I saw this article originally on the opinionated Cassy Fiano’s blog. Blogger The Electric Lawyer also commented on the story.
In perhaps the most questionable public relations move of the week, Contra Costa (CA) County District Attorney told members of the media this about policy changes in his office:
Misdemeanors such as assaults, thefts and burglaries will no longer be prosecuted in Contra Costa County because of budget cuts, the county's top prosecutor said Tuesday.Say what?
District Attorney Robert Kochly also said that beginning May 4, his office will no longer prosecute felony drug cases involving smaller amounts of narcotics. That means anyone caught with less than a gram of methamphetamine or cocaine, less than 0.5 grams of heroin and fewer than five pills of ecstasy, OxyContin or Vicodin won't be charged.
People who are suspected of misdemeanor drug crimes, break minor traffic laws, shoplift, trespass or commit misdemeanor vandalism will also be in the clear. Those crimes won't be prosecuted, either.
"We had to make very, very difficult choices, and we had to try to prioritize things. There are no good choices to be made here," said Kochly, a 35-year veteran prosecutor. "It's trying to choose the lesser of certain evils in deciding what we can and cannot do…"
I can understand having to alter prosecution strategies to address budget shortfalls, but providing a list to the public of the offenses that will no longer be criminally prosecuted—yikes!
A better strategy would have been to provide a more generalized statement to media (if asked). He could then meet with other managers in the criminal justice system and let them know that due to funding problems, the DA’s office will not be able to prosecute “every” misdemeanor and leave each case open for review.

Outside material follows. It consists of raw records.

The Consensus Genome-Scale Metabolic Model of Yeast (hongzhonglu/digital_cell_course): Beta-alanine metabolism
Organism: Saccharomyces cerevisiae S288C
4 reactions and 3 genes.

reaction | equation | compartment | EC | gene rule | PMID
r_0172: aldehyde dehydrogenase (3-aminopropanal, NAD) | 3-aminopropanal + H2O + NAD → beta-alanine + 2 H+ + NADH | cytoplasm | 1.2.1.3 | HFD1 [YMR110C] or ALD3 [YMR169C] or ALD2 [YMR170C] | 12586697
r_4572: beta-alanine:2-oxoglutarate aminotransferase | 2-oxoglutarate + beta-alanine ⇌ L-glutamate + 3-oxopropanoate | cytoplasm | 2.6.1.19, 2.6.1.55 | - | -
r_4573: 3-Oxopropanoate:NAD+ oxidoreductase (decarboxylating, CoA-acetylating) | CoA + NAD + 3-oxopropanoate → acetyl-CoA + CO2 + NADH | cytoplasm | 1.2.1.-, 1.2.1.18, 1.2.1.27 | - | -
r_4574: 3-Oxopropanoate:NADP+ oxidoreductase (decarboxylating, CoA-acetylating) | CoA + NADP(+) + 3-oxopropanoate → acetyl-CoA + CO2 + NADPH | cytoplasm | 1.2.1.-, 1.2.1.18 | - | -
BC (cumbof/muODE): UTP and CTP dephosphorylation II
Organism: an organism or community that the file does not name
4 reactions and 5 genes.

- H2O + ATP -> H+ + ADP + Phosphate in the cytosol. ATP phosphohydrolase (protein-secreting) (EC 7.1.2.2), encoded by CP022412_2_2487 or CP022412_2_2891 or CP022412_2_2881.
- ATP + NH3 + UTP -> 2 H+ + ADP + Phosphate + CTP in the cytosol. UTP:ammonia ligase(ADP-forming) (EC 6.3.4.2), encoded by CP022412_2_2351.
- H2O + ATP + L-Glutamine + UTP -> 2 H+ + ADP + Phosphate + L-Glutamate + CTP in the cytosol. UTP:L-glutamine amido-ligase (ADP-forming) (EC 6.3.4.2), encoded by CP022412_2_2351.
- 2 H+ + 2 NADH + O2 -> 2 H2O + 2 NAD in the cytosol. rxn13771 (EC 3.6.1.54), encoded by CP022412_2_1058.
Cardiolipin Biosynthesis CL(20:2(11Z,14Z)/16:0/20:4(5Z,8Z,11Z,14Z)/22:5(4Z,7Z,10Z,13Z,16Z)) (SMP0661280)

Organism: Rattus norvegicus
Category: Metabolite Pathway / Metabolic

Summary
Cardiolipin (CL) is an important component of the inner mitochondrial membrane where it constitutes about 20% of the total lipid composition. It is essential for the optimal function of numerous enzymes that are involved in mitochondrial energy metabolism (Wikipedia). Cardiolipin biosynthesis occurs mainly in the mitochondria, but there also exists an alternative synthesis route for CDP-diacylglycerol that takes place in the endoplasmic reticulum. This second route may supplement this pathway. All membrane-localized enzymes are coloured dark green in the image. First, dihydroxyacetone phosphate (or glycerone phosphate) from glycolysis is used by the cytosolic enzyme glycerol-3-phosphate dehydrogenase [NAD(+)] to synthesize sn-glycerol 3-phosphate. Second, the mitochondrial outer membrane enzyme glycerol-3-phosphate acyltransferase esterifies an acyl-group to the sn-1 position of sn-glycerol 3-phosphate to form 1-acyl-sn-glycerol 3-phosphate (lysophosphatidic acid or LPA). Third, the enzyme 1-acyl-sn-glycerol-3-phosphate acyltransferase converts LPA into phosphatidic acid (PA or 1,2-diacyl-sn-glycerol 3-phosphate) by esterifying an acyl-group to the sn-2 position of the glycerol backbone. PA is then transferred to the inner mitochondrial membrane to continue cardiolipin synthesis. Fourth, magnesium-dependent phosphatidate cytidylyltransferase catalyzes the conversion of PA into CDP-diacylglycerol. Fifth, CDP-diacylglycerol--glycerol-3-phosphate 3-phosphatidyltransferase synthesizes phosphatidylglycerophosphate (PGP). Sixth, phosphatidylglycerophosphatase and protein-tyrosine phosphatase dephosphorylates PGP to form phosphatidylglycerol (PG). Last, cardiolipin synthase catalyzes the synthesis of cardiolipin by transferring a phosphatidyl group from a second CDP-diacylglycerol to PG. It requires a divalent metal cation cofactor.

References
PMID 15057822, PMID 22673903, PMID 15489334, PMID 15632090
Ergocalciferol biosynthesis, FPP => ergosterol/ergocalciferol (module M00102, partly present)
1) trans,trans-Farnesyl diphosphate <=> Presqualene diphosphate. 2 trans,trans-Farnesyl diphosphate <=> Diphosphate + Presqualene diphosphate (R00702, EC 2.5.1.21). Catalysed by farnesyl-diphosphate farnesyltransferase: FDFT1 (135987040).
2) Presqualene diphosphate <=> Squalene. Presqualene diphosphate + NADPH + H+ <=> Diphosphate + Squalene + NADP+ (R02872, EC 2.5.1.21). Catalysed by farnesyl-diphosphate farnesyltransferase: FDFT1.
3) Squalene <=> (S)-2,3-Epoxysqualene. Squalene + Oxygen + [Reduced NADPH---hemoprotein reductase] <=> (S)-2,3-Epoxysqualene + [Oxidized NADPH---hemoprotein reductase] + H2O (R02874, EC 1.14.14.17). Catalysed by squalene monooxygenase: SQLE (135985957).
4) (S)-2,3-Epoxysqualene <=> Lanosterol (R03199, EC 5.4.99.7). Catalysed by lanosterol synthase: LSS (135990296).
5) Lanosterol <=> 4,4-Dimethyl-5alpha-cholesta-8,14,24-trien-3beta-ol. Lanosterol + 3 [Reduced NADPH---hemoprotein reductase] + 3 Oxygen <=> 4,4-Dimethyl-5alpha-cholesta-8,14,24-trien-3beta-ol + Formate + 3 [Oxidized NADPH---hemoprotein reductase] + 4 H2O (R05640, EC 1.14.14.154). Catalysed by sterol 14alpha-demethylase: 135985637.
6) 4,4-Dimethyl-5alpha-cholesta-8,14,24-trien-3beta-ol <=> 14-Demethyllanosterol. 14-Demethyllanosterol + NADP+ <=> 4,4-Dimethyl-5alpha-cholesta-8,14,24-trien-3beta-ol + NADPH + H+ (R05639, EC 1.3.1.70). Catalysed by Delta14-sterol reductase (lamin-B receptor): LBR (135987705).
7) 14-Demethyllanosterol <=> 4alpha-Methylzymosterol-4-carboxylate. 14-Demethyllanosterol + 6 Ferrocytochrome b5 + 3 Oxygen + 6 H+ <=> 4alpha-Methylzymosterol-4-carboxylate + 6 Ferricytochrome b5 + 4 H2O (R07509, EC 1.14.18.9). Catalysed by methylsterol monooxygenase: MSMO1 (135988456).
8) 4alpha-Methylzymosterol-4-carboxylate <=> 3-Keto-4-methylzymosterol. 4alpha-Methylzymosterol-4-carboxylate + NADP+ <=> 3-Keto-4-methylzymosterol + NADPH + H+ + CO2 (R07494, EC 1.1.1.170). Catalysed by sterol-4alpha-carboxylate 3-dehydrogenase (decarboxylating): NSDHL (135993543).
9) 3-Keto-4-methylzymosterol <=> 4alpha-Methylzymosterol. 3-Keto-4-methylzymosterol + NADPH + H+ <=> 4alpha-Methylzymosterol + NADP+ (R07495, EC 1.1.1.270). Catalysed by 17beta-estradiol 17-dehydrogenase / 3beta-hydroxysteroid 3-dehydrogenase: HSD17B7 (135996750).
10) 4alpha-Methylzymosterol <=> 4alpha-Carboxy-5alpha-cholesta-8,24-dien-3beta-ol. 4alpha-Methylzymosterol + 6 Ferrocytochrome b5 + 3 Oxygen + 6 H+ <=> 4alpha-Carboxy-5alpha-cholesta-8,24-dien-3beta-ol + 6 Ferricytochrome b5 + 4 H2O (R12403, EC 1.14.18.9). Catalysed by methylsterol monooxygenase: MSMO1.
11) 4alpha-Carboxy-5alpha-cholesta-8,24-dien-3beta-ol <=> Zymosterone. 4alpha-Carboxy-5alpha-cholesta-8,24-dien-3beta-ol + NADP+ <=> Zymosterone + NADPH + H+ + CO2 (R12404, EC 1.1.1.170). Catalysed by sterol-4alpha-carboxylate 3-dehydrogenase (decarboxylating): NSDHL.
12) Zymosterone <=> Zymosterol. Zymosterone + NADPH + H+ <=> Zymosterol + NADP+ (R12405, EC 1.1.1.270). Catalysed by 17beta-estradiol 17-dehydrogenase / 3beta-hydroxysteroid 3-dehydrogenase: HSD17B7.
13) Zymosterol <=> Fecosterol. Reaction R04427. No gene of this genome is placed on this step.
14) Fecosterol => Episterol. Reaction R07497. No gene of this genome is placed on this step.
15) Episterol <=> 5-Dehydroepisterol. Episterol + 2 Ferrocytochrome b5 + Oxygen + 2 H+ <=> 5-Dehydroepisterol + 2 Ferricytochrome b5 + 2 H2O (R07491, EC 1.14.19.20). Catalysed by Delta7-sterol 5-desaturase: SC5D (135998820).
16) 5-Dehydroepisterol <=> Ergosta-5,7,22,24(28)-tetraen-3beta-ol. Reaction R07506. No gene of this genome is placed on this step.
17) Ergosta-5,7,22,24(28)-tetraen-3beta-ol <=> Ergosterol. Reaction R05641. No gene of this genome is placed on this step.
18) Ergosterol => Vitamin D2. Ergosterol + hn <=> Vitamin D2 (R03677). Non-enzymatic.

Photorespiration (module M00532, partly present)
1) D-Ribulose 1,5-bisphosphate <=> 2-Phosphoglycolate + 3-Phospho-D-glycerate. Reaction R03140. No gene of this genome is placed on this step.
2) 2-Phosphoglycolate <=> Glycolate. 2-Phosphoglycolate + H2O <=> Glycolate + Orthophosphate (R01334, EC 3.1.3.18). Catalysed by phosphoglycolate phosphatase: PGP (135994533).
3) Glycolate + Oxygen <=> Glyoxylate + Hydrogen peroxide (R00475, EC 1.1.3.15). Catalysed by (S)-2-hydroxy-acid oxidase: HAO1 (135987310), HAO2 (136000778).
4) Hydrogen peroxide <=> Oxygen. 2 Hydrogen peroxide <=> Oxygen + 2 H2O (R00009, EC 1.11.1.6). Catalysed by catalase: CAT (135989587).
5) From the product of step 3: Glyoxylate + L-Glutamate <=> 2-Oxoglutarate + Glycine. Glycine + 2-Oxoglutarate <=> Glyoxylate + L-Glutamate (R00372, EC 2.6.1.44). Catalysed by alanine-glyoxylate transaminase / (R)-3-amino-2-methylpropionate-pyruvate transaminase: AGXT2 (136001448); alanine-glyoxylate transaminase / serine-glyoxylate transaminase / serine-pyruvate transaminase: AGXT (135991247).
Alternative to step 5: Glyoxylate => Glycine. L-Alanine + Glyoxylate <=> Pyruvate + Glycine (R00369, EC 2.6.1.44). Catalysed by alanine-glyoxylate transaminase / (R)-3-amino-2-methylpropionate-pyruvate transaminase: AGXT2; alanine-glyoxylate transaminase / serine-glyoxylate transaminase / serine-pyruvate transaminase: AGXT.
6) Glycine <=> L-Serine. 5,10-Methylenetetrahydrofolate + Glycine + H2O <=> Tetrahydrofolate + L-Serine (R00945, EC 2.1.2.1). Catalysed by glycine hydroxymethyltransferase: SHMT1 (135994514), SHMT2 (136000564).
7) L-Serine + Glyoxylate <=> Hydroxypyruvate + Glycine (R00588, EC 2.6.1.45). Catalysed by alanine-glyoxylate transaminase / serine-glyoxylate transaminase / serine-pyruvate transaminase: AGXT.
8) Hydroxypyruvate <=> D-Glycerate. D-Glycerate + NAD+ <=> Hydroxypyruvate + NADH + H+ (R01388, EC 1.1.1.81). Catalysed by glyoxylate/hydroxypyruvate reductase: GRHPR (136001899). Alternatively: D-Glycerate + NADP+ <=> Hydroxypyruvate + NADPH + H+ (R01392, EC 1.1.1.79, 1.1.1.81). Catalysed by glyoxylate/hydroxypyruvate reductase: GRHPR.
9) D-Glycerate <=> 3-Phospho-D-glycerate. Reaction R01514. No gene of this genome is placed on this step.
10) From the product of step 7: Glycine <=> Ammonia. Glycine + Tetrahydrofolate + NAD+ <=> 5,10-Methylenetetrahydrofolate + Ammonia + CO2 + NADH + H+ (R01221, EC 1.4.1.27). Catalysed by glycine cleavage system P protein (glycine dehydrogenase): GLDC (136002297); dihydrolipoyl dehydrogenase: DLD (135997432); glycine cleavage system T protein (aminomethyltransferase): AMT (135993050); glycine cleavage system H protein: GCSH (135992099).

From a policing perspectives, I have a feeling innovative officers will find charges that the DA’s office still pursues and make sure that defendant still gets cited appropriately—like a guy who is living in an abandoned building may not be prosecuted for trespassing or burglary, but he may be charged with an equivalent littering charge (he damaged the environment—it is California you know).
For retail shop owners, I would suggest just moving to another county or perhaps following the hoards of people exiting the Golden State and setup in a new community—as allowing shoplifters to proceed without any possibility of prosecution would lead to lots of closed retail businesses.